The writings of Madame Guizot are highly celebrated in France, and though something of this celebrity may be due to her position as the wife of an illustrious statesman and historian, it must also be remembered, that this very position was calculated to draw forth a severer criticism than would usually be passed on one less favourably circumstanced. But the works themselves have merits of far too decided an order not to command attention in any case, and they especially deserve the notice of English parents, from their entire freedom from the exaggeration of sentiment and love of effect, so often justly complained of in a certain portion of the Literature of France.

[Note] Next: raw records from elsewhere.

MapMan bin: Cellular respiration > oxidative phosphorylation > cytochrome c reductase complex > peptidase component MPP heterodimer
Species: Cenchrus purpureus
Database: MapMan bin assignment (PLAZA 5.0)
Identifier: 2.4.3.3
Parent terms: is a Cellular respiration > oxidative phosphorylation > cytochrome c reductase complex
Child terms with annotated genes: Cellular respiration > oxidative phosphorylation > cytochrome c reductase complex > peptidase component MPP heterodimer > subunit alpha (11); Cellular respiration > oxidative phosphorylation > cytochrome c reductase complex > peptidase component MPP heterodimer > subunit beta (3)

Cellular respiration > oxidative phosphorylation > cytochrome c reductase complex > peptidase component MPP heterodimer > subunit alpha (11):
- GWHGAORA003631
- GWHGAORA031656
- GWHGAORA029950
- GWHGAORA033942
- GWHGAORA003644
- GWHGAORA029990
- GWHGAORA046367
- GWHGAORA038610
- GWHGAORA038591
- GWHGAORA041001
- GWHGAORA044742

Cellular respiration > oxidative phosphorylation > cytochrome c reductase complex > peptidase component MPP heterodimer > subunit beta (3):
- GWHGAORA026705
- GWHGAORA044576
- GWHGAORA055037
MapMan bin: Amino acid metabolism > biosynthesis > pyruvate family
Species: Ceratophyllum demersum
Database: MapMan bin assignment (PLAZA 5.0)
Identifier: 4.1.3
Parent terms: is a Amino acid metabolism > biosynthesis
Child terms with annotated genes: Amino acid metabolism > biosynthesis > pyruvate family > alanine (3); Amino acid metabolism > biosynthesis > pyruvate family > pyruvate-derived amino acids (16)

Amino acid metabolism > biosynthesis > pyruvate family > alanine (3):
CDE04G2535, CDE06G0257, CDE07G0870

Amino acid metabolism > biosynthesis > pyruvate family > pyruvate-derived amino acids (16):
- CDE11G0227
- CDE04G0326
- CDE04G0506
- CDE04G1979
- CDE08G0437
- CDE02G2027
- CDE04G1626
- CDE05G0929
- CDE08G0861
- CDE02G2443
- CDE09G0390
- CDE04G2477
- CDE08G0856
- CDE02G4321
- CDE07G0390
- CDE11G0751
MapMan bin: Solute transport > channels > VIC superfamily > cyclic nucleotide-gated cation channel (CNGC)
Species: Vanilla planifolia
Database: MapMan bin assignment (PLAZA 5.0)
Identifier: 24.3.2.4
Parent terms: is a Solute transport > channels > VIC superfamily

Genes assigned to this bin (15):
- HPP92_019334
- HPP92_000918
- HPP92_015655
- HPP92_015149
- HPP92_012163
- HPP92_019374
- HPP92_014242
- HPP92_018532
- HPP92_004564
- HPP92_026503
- HPP92_000919
- HPP92_015664
- HPP92_009166
- HPP92_027720
- HPP92_017161
AMP biosynthesis via de novo pathway in Ceratocystis fimbriata CBS 114723

Class: Purine metabolism. Proteins placed by automatic annotation (unreviewed entries).

Sub-pathway: AMP from IMP
Step 1 of 2: adenylosuccinate synthase (EC 6.3.4.4). Genes: CFIMG_001191RA (A0A2C5X9H1)
  IMP + L-aspartate + GTP = N(6)-(1,2-dicarboxyethyl)-AMP + GDP + phosphate + 2 H(+) [RHEA:15753]
Step 2 of 2: adenylosuccinate lyase (EC 4.3.2.2). Genes: Adsl (CFIMG_003540RA, A0A2C5XBF5)
  N(6)-(1,2-dicarboxyethyl)-AMP = fumarate + AMP [RHEA:16853]
  (2S)-2-[5-amino-1-(5-phospho-beta-D-ribosyl)imidazole-4-carboxamido]succinate = 5-amino-1-(5-phospho-beta-D-ribosyl)imidazole-4-carboxamide + fumarate [RHEA:23920]
AMP biosynthesis via de novo pathway in Filobacillus milosensis

Class: Purine metabolism. Proteins placed by automatic annotation (unreviewed entries).

Sub-pathway: AMP from IMP
Step 1 of 2: adenylosuccinate synthase (EC 6.3.4.4). Genes: purA (E3U55_09920, A0A4Y8IM92)
  IMP + L-aspartate + GTP = N(6)-(1,2-dicarboxyethyl)-AMP + GDP + phosphate + 2 H(+) [RHEA:15753]
Step 2 of 2: adenylosuccinate lyase (EC 4.3.2.2). Genes: purB (E3U55_12895, A0A4Y8II75)
  N(6)-(1,2-dicarboxyethyl)-AMP = fumarate + AMP [RHEA:16853]
  (2S)-2-[5-amino-1-(5-phospho-beta-D-ribosyl)imidazole-4-carboxamido]succinate = 5-amino-1-(5-phospho-beta-D-ribosyl)imidazole-4-carboxamide + fumarate [RHEA:23920]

In her Tales, it has been the aim of Madame Guizot to secure the attention of her youthful readers by an attractive narrative, in which the chief personages are children like themselves, and the events and situations such as might occur in their own experience, and then to lead their minds to important conclusions by the natural course of the story, and without the repulsive intervention of mere lecturing or argumentation; and we think it will be admitted, that in the present series, she has been eminently successful. These Tales are so simple and natural, that they may be understood by even younger children than they are actually intended for, while at the same time they are so full of good sense, and touch so vividly those springs of action which influence alike both the young and the old, that many of them will be read with as much interest, and sometimes even with as much advantage, by the parent as by the child. Though perfectly unpretending in structure and language, the most fastidious taste will acknowledge them to be the productions of a highly refined and cultivated mind, while they equally display all the charms of an affectionate and parental disposition, conjoined with a lofty, though a gentle and rational morality.

It is only necessary to observe, in conclusion, that the Translator has endeavoured to preserve throughout the simplicity of style which distinguishes the original, and to convey its meaning with all the fidelity which the difference of the two idioms would permit. A few unimportant expressions have been modified or omitted as unsuitable to English taste, or likely to convey, in translation, a different impression from that actually intended, but beyond this no liberty has been taken with the text.